Government of Canada

 

Making Federal Environmental Assessment Work for the Public and the Planet

Submitted By: Jamie Kneen December 21, 2016

Based on our work, we would like to focus on four areas within the collective recommendations of the Environmental Planning and Assessment Caucus, the Multi-Interest Advisory Committee (MIAC), and the EA Reform Summit.

1. The need to extend assessment beyond biophysical impacts to look at sustainability more inclusively and holistically, including economic, social, and cultural aspects that are currently excluded – or applied as decision-making criteria without having been subject to review and public scrutiny; this has also been discussed as “next-generation EA”.

2. The need to assess the environmental impacts (and sustainability) of regional development plans (regional EA) and policies, plans, and programs (strategic EA) as well as individual projects, and to ensure that there are effective linkages between these different ‘tiers’ of assessment to allow issues arising in project assessments to be brought into regional and strategic EA, and for regional and strategic EA to provide effective guidance for project EA.

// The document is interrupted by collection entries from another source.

One subsystem of AGORA2 Helicobacter pylori PeCan4, a genome-scale metabolic model of Helicobacter pylori PeCan4, version 2.01: 11 reactions and 13 genes.
Reactions are grouped by the subsystem they have in other AGORA2 strains.

- D-ribulose 5-phosphate(2-) -> 3,4-dihydroxy-2-butanone 4-phosphate + Formate + H+ in the cytoplasm. 3,4-Dihydroxy-2-butanone-4-phosphate synthase (EC 4.1.99.12), encoded by 765963.4.818_6.peg.
- 4-(1-D-Ribitylamino)-5-aminouracil + 3,4-dihydroxy-2-butanone 4-phosphate -> 6,7-Dimethyl-8-(1-D-ribityl)lumazine + 2 H2O + phosphate in the cytoplasm. riboflavin synthase (EC 2.5.1.9), encoded by 765963.4.2_8.peg.
- 2 6,7-Dimethyl-8-(1-D-ribityl)lumazine -> 4-(1-D-Ribitylamino)-5-aminouracil + Riboflavin in the cytoplasm. riboflavin synthase (EC 2.5.1.9), encoded by 765963.4.1630_10.peg.
- ATP + Riboflavin -> ADP + FMN + H+ in the cytoplasm. Riboflavin Kinase (EC 2.7.1.26), encoded by 765963.4.377_17_19.peg.
- ATP + FMN + H+ -> FAD + Diphosphate in the cytoplasm. FMN Adenylyltransferase (EC 2.7.7.2), encoded by 765963.4.377_17_19.peg.
- 2,5-Diamino-6-(ribosylamino)-4-(3H)-pyrimidinone 5-phosphate + H2O + H+ -> 5-Amino-6-(5-phosphoribosylamino)uracil + Ammonium in the cytoplasm. diaminohydroxyphosphoribosylaminopryrimidine deaminase (25drapp) (EC 3.5.4.26), encoded by 765963.4."1495_2_5.peg or 765963.4.278_4".peg.
- 5-Amino-6-(5-phosphoribosylamino)uracil + H+ + NADPH -> 5-Amino-6-(5-phosphoribitylamino)uracil + NADP+ in the cytoplasm. 5-amino-6-(5-phosphoribosylamino)uracil reductase (EC 1.1.1.193), encoded by 765963.4.1495_2_5.peg.
- 4 Fe2+ + 4 H+ + O2 -> 4 Fe3+ + 2 H2O in the cytoplasm. Ferroxidase (EC 1.16.3.1), encoded by HPPC_RS01195.
- GTP + 3 H2O -> 2,5-Diamino-6-hydroxy-4-(5-phosphoribosylamino)-pyrimidine + Formate + 2 H+ + Diphosphate in the cytoplasm. GTP cyclohydrolase II (EC 3.5.4.25), encoded by 765963.4."815.peg or 765963.4.818_6".peg.
- 2,5-Diamino-6-hydroxy-4-(5-phosphoribosylamino)-pyrimidine + H2O + H+ -> 5-Amino-6-(5-phosphoribosylamino)uracil + Ammonium in the cytoplasm. diaminohydroxyphosphoribosylaminopyrimidine deaminase (EC 3.5.4.26), encoded by (WP_000852773.1 or HPPC_RS07125) and HPPC_RS07125.
- ATP + GTP -> AMP + Guanosine 3-diphosphate 5-triphosphate + H+ in the cytoplasm. GTP diphosphokinase (EC 2.7.6.5), encoded by HPPC_RS03735.

Genes: 765963.4.1495_2_5.peg, 765963.4.818_6.peg, WP_000852773.1, HPPC_RS07125, 765963.4."1495_2_5.peg, 765963.4.278_4".peg, HPPC_RS01195, 765963.4.377_17_19.peg, 765963.4."815.peg, 765963.4.818_6".peg, HPPC_RS03735, 765963.4.2_8.peg, 765963.4.1630_10.peg

Subsystem: Vitamin B2 metabolism
Methionine Salvage
1. Enolase-phosphatase E1 (ENOPH), EC 3.1.3.77
   2,3-diketo-5-methylthio-1-phosphopentane + H2O → 1,2-Dihydroxy-5-(methylthio)pent-1-en-3-one + Phosphate  (cytosol)

Methane metabolism
1. Formate dehydrogenase (FDH), EC 1.2.1.2
   Formate + Nicotinamide adenine dinucleotide → CO2 + Nicotinamide adenine dinucleotide - reduced  (cytosol)
   Genes: k141_0_120 or k141_118_57 or k141_120_21 or k141_199_178 or k141_19_24 or (k141_118_57 and k141_73_27) or (k141_73_22 and k141_73_23 and k141_73_24 and k141_73_25)

Photosynthesis
1. Ferredoxin---NADP+ reductase (FNOR), EC 1.18.1.2
   2 Reduced ferredoxin + H+ + Nicotinamide adenine dinucleotide phosphate ⇌ 2 Oxidized ferredoxin + Nicotinamide adenine dinucleotide phosphate - reduced  (cytosol)
   Genes: k141_115_117 or (k141_115_117 and k141_149_120)

Cholesterol metabolism
1. Farnesyltranstransferase (FRTT), EC 2.5.1.29
   Farnesyl diphosphate + Isopentenyl diphosphate → Geranylgeranyl diphosphate + Diphosphate  (cytosol)
   Genes: k141_196_196 or k141_198_170 or k141_199_72

Putative Transporters
1. D-glucarate transport via proton symport, reversible (GLCRt2r)
   D-Glucarate [extracellular space] + H+ [extracellular space] → D-Glucarate [cytosol] + H+ [cytosol]
   Genes: k141_125_209
2. 4-aminobutyrate/glutamate antiport (GLUABUTt7)
   4-Aminobutanoate [cytosol] + L-Glutamate [extracellular space] ⇌ 4-Aminobutanoate [extracellular space] + L-Glutamate [cytosol]
   Genes: k141_27_2

Glucan Metabolism
1. Glucan hydrolysis by beta-1,4- and beta-1,3 glucosidase (GLS)
   Beta-1,3/1,4-glucan (Barley, n=4, Glc beta1->3,4 Glc) + 3 H2O → 4 D-Glucose  (cytosol)
   Genes: k141_116_118
2. Glucan hydrolysis by beta-1,4- and beta-1,3 glucosidase (GLS2)
   Beta-1,3/1,4-glucan (Barley, n=6, Glc beta1->3,4 Glc) + 5 H2O → 6 D-Glucose  (cytosol)
   Genes: k141_116_118

Calvin cycle/Pentose phosphate pathway
1. Glyoxalase I; Ni-dependent (GLYOX_1), EC 4.4.1.5
   (R)-S-Lactoylglutathione ⇌ Reduced glutathione + Methylglyoxal  (cytosol)
   Genes: k141_142_41

Hydrogen production
1. Bidirectional [NiFe] Hydrogenase (H2ASE_syn), EC 1.12.1.3, 1.12.1.5
   H+ + Nicotinamide adenine dinucleotide phosphate - reduced ⇌ Hydrogen + Nicotinamide adenine dinucleotide phosphate  (cytosol)
   Genes: k141_120_192 and k141_149_95

Phenylacetyl-CoA pathway
1. 3-hydroxyadipyl-CoA dehydrogenase (HADPCOADH)
   (3S)-3-Hydroxyadipyl-CoA → Hydrogen + 3-Oxoadipyl-CoA  (cytosol)
   Genes: k141_125_65

Teichoic acid biosynthesis
1. Trans-hexaprenyltranstransferase (HEXTT), EC 2.5.1.-
   All trans Hexaprenyl diphosphate + Isopentenyl diphosphate → All-trans-Heptaprenyl diphosphate + Diphosphate  (cytosol)
   Genes: k141_198_170

Tyrosine metabolism
1. 2-hydroxyhepta-2,4-diene-1,7-dioate isomerase (HHDDI)
   2-Hydroxyhepta-2-4-dienedioate ⇌ 2-Oxohept-3-ene-1,7-dioate  (cytosol)
   Genes: k141_53_26
2. 2-oxo-hept-3-ene-1,7-dioate hydratase (OHEDH), EC 4.2.1.-
   2-Oxohept-3-ene-1,7-dioate + H2O → 2,4-Dihydroxyhept-2-enedioate  (cytosol)
   Genes: k141_53_30

Transport of unknown mechanism
1. IBTOLt
   Isobutanol [cytosol] → Isobutanol [extracellular space]
2. Inorganic phosphate exchange, diffusion (PIt)
   Phosphate [cytosol] → Phosphate [extracellular space]
   Genes: k141_157_18

Citrate cycle (TCA cycle)
1. Isocitrate dehydrogenase (NAD) (ICDHx), EC 1.1.1.286, 1.1.1.41
   Isocitrate + Nicotinamide adenine dinucleotide ⇌ 2-Oxoglutarate + CO2 + Nicotinamide adenine dinucleotide - reduced  (cytosol)
   Genes: k141_29_14

Fatty acid elongation
1. B-ketoacyl synthetase (palmitate, n-C16:0) (KAS8), EC 2.3.1.41, 2.3.1.85
   Acetyl-CoA + 20 H+ + 7 Malonyl CoA + 14 Nicotinamide adenine dinucleotide phosphate - reduced → 7 CO2 + 8 Coenzyme A + 6 H2O + Hexadecanoate (n-C16:0) + 14 Nicotinamide adenine dinucleotide phosphate  (cytosol)
   Genes: k141_142_364 or (k141_121_1 and k141_121_5) or (k141_121_1 and k141_121_3 and k141_121_4 and k141_28_38) or (k141_121_1 and k141_121_3 and k141_121_4 and k141_121_5 and k141_142_8 and k141_196_203)

Laminarine Metabolism
1. Laminaribiase (LMN2)
   H2O + Laminaribiose → 2 D-Glucose  (cytosol)
   Genes: k141_116_118

Membrane Metabolism
1. MCBTS3
   ATP + (R)-3-Hydroxybutanoate + 2 L-Lysine + 2 Nicotinamide adenine dinucleotide phosphate + 3.5 O2 + Octanoyl-CoA (n-C8:0CoA) + Salicylate + L-Serine → ADP + Carboxymycobactin T (R=8 carbon, final carbon is carboxyl group) + CO2 + Coenzyme A + 5 H2O + 2 H+ + 2 Nicotinamide adenine dinucleotide phosphate - reduced + Phosphate  (cytosol)
   Genes: k141_115_203 and k141_142_363 and k141_142_364 and k141_142_367
One subsystem of 1584.0 (lanl/friendlyNets), a genome-scale metabolic model of Lactobacillus delbrueckii: 7 reactions and 5 genes.
The model file names no subsystems; reactions are grouped by the subsystem or pathway that their identifiers have in BiGG, VMH, KEGG or MetaCyc.

reaction | equation | compartment | EC | gene rule | PMID
alpha,alpha-Trehalose:orthophosphate beta-D-glucosyltransferase | TRHL + Phosphate ⇌ beta-D-Glucose 1-phosphate + D-Glucose | cytosol | 2.4.1.64 | UNL38195.1 | -
Maltose:phosphate 1-beta-D-glucosyltransferase | Phosphate + Maltose ⇌ D-Glucose + beta-D-Glucose 1-phosphate | cytosol | 2.4.1.8 | UNL38195.1 | -
alpha,alpha-Trehalose-6-phosphate phosphoglucohydrolase | Trehalose 6-phosphate + H2O ⇌ D-glucose-6-phosphate + D-Glucose | cytosol | 3.2.1.122, 3.2.1.93 | UNL37945.1 | -
Maltodextrin glucosidase (maltotriose) | Amylotriose + H2O ⇌ D-Glucose + Maltose | cytosol | 2.4.1.8, 3.2.1.20 | UNL38201.1 | -
maltose glucohydrolase | H2O + Maltose → 2 D-Glucose | cytosol | 3.2.1.20 | UNL38201.1 | -
beta-D-Glucose 1-phosphate 1,6-phosphomutase | beta-D-Glucose 1-phosphate ⇌ beta-D-Glucose 6-phosphate | cytosol | 5.4.2.6 | UNL38196.1 | -
Maltose-6'-phosphate 6-phosphoglucohydrolase | H2O + maltose-6-phosphate → D-Glucose + D-glucose-6-phosphate | cytosol | 3.2.1.122 | UNL38238.1 | -

Subsystem: Starch and sucrose metabolism
r_0443_complex_formation | KLMA 30227 folding -> r 0443 complex | cytoplasm | - | - | -
r_0446_1_complex_formation | KLMA 20165 folding -> r 0446 1 complex | cytoplasm | - | - | -
r_0447_complex_formation | KLMA 70014 folding -> r 0447 complex | cytoplasm | - | - | -
r_0448_1_complex_formation | KLMA 30643 folding -> r 0448 1 complex | cytoplasm | - | - | -
r_0449_1_complex_formation | KLMA 60427 folding -> r 0449 1 complex | cytoplasm | - | - | -
r_0449_2_complex_formation | KLMA 60464 folding -> r 0449 2 complex | cytoplasm | - | - | -
r_0450_1_complex_formation | KLMA 40587 folding -> r 0450 1 complex | cytoplasm | - | - | -
r_0450_3_complex_formation | KLMA 40502 folding -> r 0450 3 complex | cytoplasm | - | - | -
r_0451_1_complex_formation | KLMA 60406 folding -> r 0451 1 complex | cytoplasm | - | - | -
r_0451_2_complex_formation | KLMA 30588 folding -> r 0451 2 complex | cytoplasm | - | - | -
r_0453_fwd_complex_formation | KLMA 10663 folding -> r 0453 fwd complex | cytoplasm | - | - | -
r_0453_rvs_complex_formation | KLMA 10663 folding -> r 0453 rvs complex | cytoplasm | - | - | -
r_0454_complex_formation | KLMA 40571 folding -> r 0454 complex | cytoplasm | - | - | -
r_0455_1_complex_formation | KLMA 20110 folding -> r 0455 1 complex | cytoplasm | - | - | -
r_0455_7_complex_formation | KLMA 40556 folding -> r 0455 7 complex | cytoplasm | - | - | -
r_0455_8_complex_formation | KLMA 30071 folding -> r 0455 8 complex | cytoplasm | - | - | -
r_0456_2_complex_formation | KLMA 30042 folding -> r 0456 2 complex | cytoplasm | - | - | -
r_0457_complex_formation | KLMA 60219 folding -> r 0457 complex | cytoplasm | - | - | -
r_0458_complex_formation | KLMA 30227 folding -> r 0458 complex | cytoplasm | - | - | -
r_0459_complex_formation | KLMA 10818 folding -> r 0459 complex | cytoplasm | - | - | -
r_0461_complex_formation | KLMA 30070 folding -> r 0461 complex | cytoplasm | - | - | -
r_0462_complex_formation | KLMA 80061 folding -> r 0462 complex | cytoplasm | - | - | -
r_0464_2_complex_formation | KLMA 30042 folding -> r 0464 2 complex | cytoplasm | - | - | -
r_0467_complex_formation | KLMA 10505 folding -> r 0467 complex | cytoplasm | - | - | -
r_0468_complex_formation | KLMA 30075 folding -> r 0468 complex | cytoplasm | - | - | -
r_0469_1_complex_formation | KLMA 30643 folding -> r 0469 1 complex | cytoplasm | - | - | -
r_0470_fwd_complex_formation | KLMA 40081 folding -> r 0470 fwd complex | cytoplasm | - | - | -
r_0470_rvs_complex_formation | KLMA 40081 folding -> r 0470 rvs complex | cytoplasm | - | - | -
r_0471_fwd_complex_formation | KLMA 50183 folding -> r 0471 fwd complex | cytoplasm | - | - | -
r_0471_rvs_complex_formation | KLMA 50183 folding -> r 0471 rvs complex | cytoplasm | - | - | -
r_0472_2_complex_formation | KLMA 40502 folding -> r 0472 2 complex | cytoplasm | - | - | -
r_0473_complex_formation | KLMA 50610 folding -> r 0473 complex | cytoplasm | - | - | -
r_0474_1_complex_formation | KLMA 30643 folding -> r 0474 1 complex | cytoplasm | - | - | -
r_0475_1_complex_formation | KLMA 40587 folding -> r 0475 1 complex | cytoplasm | - | - | -
r_0475_3_complex_formation | KLMA 40502 folding -> r 0475 3 complex | cytoplasm | - | - | -
r_0478_1_complex_formation | KLMA 60406 folding -> r 0478 1 complex | cytoplasm | - | - | -
r_0478_2_complex_formation | KLMA 30588 folding -> r 0478 2 complex | cytoplasm | - | - | -
r_0479_complex_formation | KLMA 10747 folding -> r 0479 complex | cytoplasm | - | - | -
r_0480_1_fwd_complex_formation | KLMA 20165 folding -> r 0480 1 fwd complex | cytoplasm | - | - | -
r_0480_1_rvs_complex_formation | KLMA 20165 folding -> r 0480 1 rvs complex | cytoplasm | - | - | -
r_0480_3_fwd_complex_formation | KLMA 50317 folding -> r 0480 3 fwd complex | cytoplasm | - | - | -
r_0480_3_rvs_complex_formation | KLMA 50317 folding -> r 0480 3 rvs complex | cytoplasm | - | - | -
r_0481_1_complex_formation | KLMA 30705 folding -> r 0481 1 complex | cytoplasm | - | - | -
r_0481_2_complex_formation | KLMA 30405 folding -> r 0481 2 complex | cytoplasm | - | - | -
r_0482_fwd_complex_formation | KLMA 70249 folding -> r 0482 fwd complex | cytoplasm | - | - | -
r_0482_rvs_complex_formation | KLMA 70249 folding -> r 0482 rvs complex | cytoplasm | - | - | -
r_0484_complex_formation | KLMA 50613 folding -> r 0484 complex | cytoplasm | - | - | -
r_0485_2_complex_formation | KLMA 30042 folding -> r 0485 2 complex | cytoplasm | - | - | -
r_0486_fwd_complex_formation | KLMA 70249 folding -> r 0486 fwd complex | cytoplasm | - | - | -
r_0486_rvs_complex_formation | KLMA 70249 folding -> r 0486 rvs complex | cytoplasm | - | - | -
r_0487_1_complex_formation | KLMA 30643 folding -> r 0487 1 complex | cytoplasm | - | - | -
r_0488_complex_formation | KLMA 70249 folding -> r 0488 complex | cytoplasm | - | - | -
r_0491_1_complex_formation | KLMA 30643 folding -> r 0491 1 complex | cytoplasm | - | - | -
r_0493_2_complex_formation | KLMA 40502 folding -> r 0493 2 complex | cytoplasm | - | - | -
r_0494_complex_formation | KLMA 70249 folding -> r 0494 complex | cytoplasm | - | - | -
r_0495_complex_formation | KLMA 70249 folding -> r 0495 complex | cytoplasm | - | - | -
r_0496_complex_formation | KLMA 40512 folding -> r 0496 complex | cytoplasm | - | - | -
r_0498_1_complex_formation | KLMA 30705 folding -> r 0498 1 complex | cytoplasm | - | - | -
r_0498_2_complex_formation | KLMA 30405 folding -> r 0498 2 complex | cytoplasm | - | - | -
r_0499_complex_formation | KLMA 70249 folding -> r 0499 complex | cytoplasm | - | - | -
A KEGG organism pathway
Organism: Achromobacter sp. 77 (Prokaryotes > Bacteria > Betaproteobacteria > Achromobacter)
Only part of this genome's gene assignments is listed here.

Genes
ppk1 (H4P35_19880): polyphosphate kinase 1 [K00937; EC 2.7.4.1]
pnp (H4P35_05045): polyribonucleotide nucleotidyltransferase [K00962; EC 2.7.7.8]
pcnB (H4P35_04040): polynucleotide adenylyltransferase PcnB [K00970; EC 2.7.7.19]
eno (H4P35_06270): phosphopyruvate hydratase [K01689; EC 4.2.1.11]
rho (H4P35_08500): transcription termination factor Rho [K03628]
recQ (H4P35_04400): DNA helicase RecQ [K03654; EC 5.6.2.4]
hfq (H4P35_08740): host factor-I protein [K03666]
dnaK (H4P35_04695): molecular chaperone DnaK [K04043]
groL (H4P35_22595): chaperonin GroEL [K04077; EC 5.6.1.7]
H4P35_05925: Rne\/Rng family ribonuclease [K08300; EC 3.1.26.12]
H4P35_00660: DEAD\/DEAH box helicase [K11927; EC 5.6.2.7]
H4P35_04540: DEAD\/DEAH box helicase [K11927; EC 5.6.2.7]
rnr (H4P35_08005): ribonuclease R [K12573; EC 3.1.13.1]
ppk2 (H4P35_13530): polyphosphate kinase 2 [K22468; EC 2.7.4.34]
ppk2 (H4P35_16715): polyphosphate kinase 2 [K22468; EC 2.7.4.34]

This pathway is RNA degradation - Achromobacter sp. 77.
KEGG pathway acho03018
Class: Genetic Information Processing > Folding, sorting and degradation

3. The need for a coherent national approach to EA, underpinned by a strong federal role to ensure transparency, consistency, and accountability to the extent possible within Canada’s constitutional division of powers and the recognition and protection of Indigenous jurisdiction and authority, both through negotiated agreements with Canada and in a nation-to-nation relationship between Canada and Indigenous peoples. The rationales for provincial EA processes to be substituted for federal ones, and for multiple federal processes under different EA authorities, are not compelling.

4. The need to ensure that the public has a meaningful role in EA processes, including sufficient time and resources to gather and analyse information as well as to share and discuss information. The EA process must be capable of meaningfully changing the project or plan depending on public input, including rejecting unacceptable or unjustifiable ones.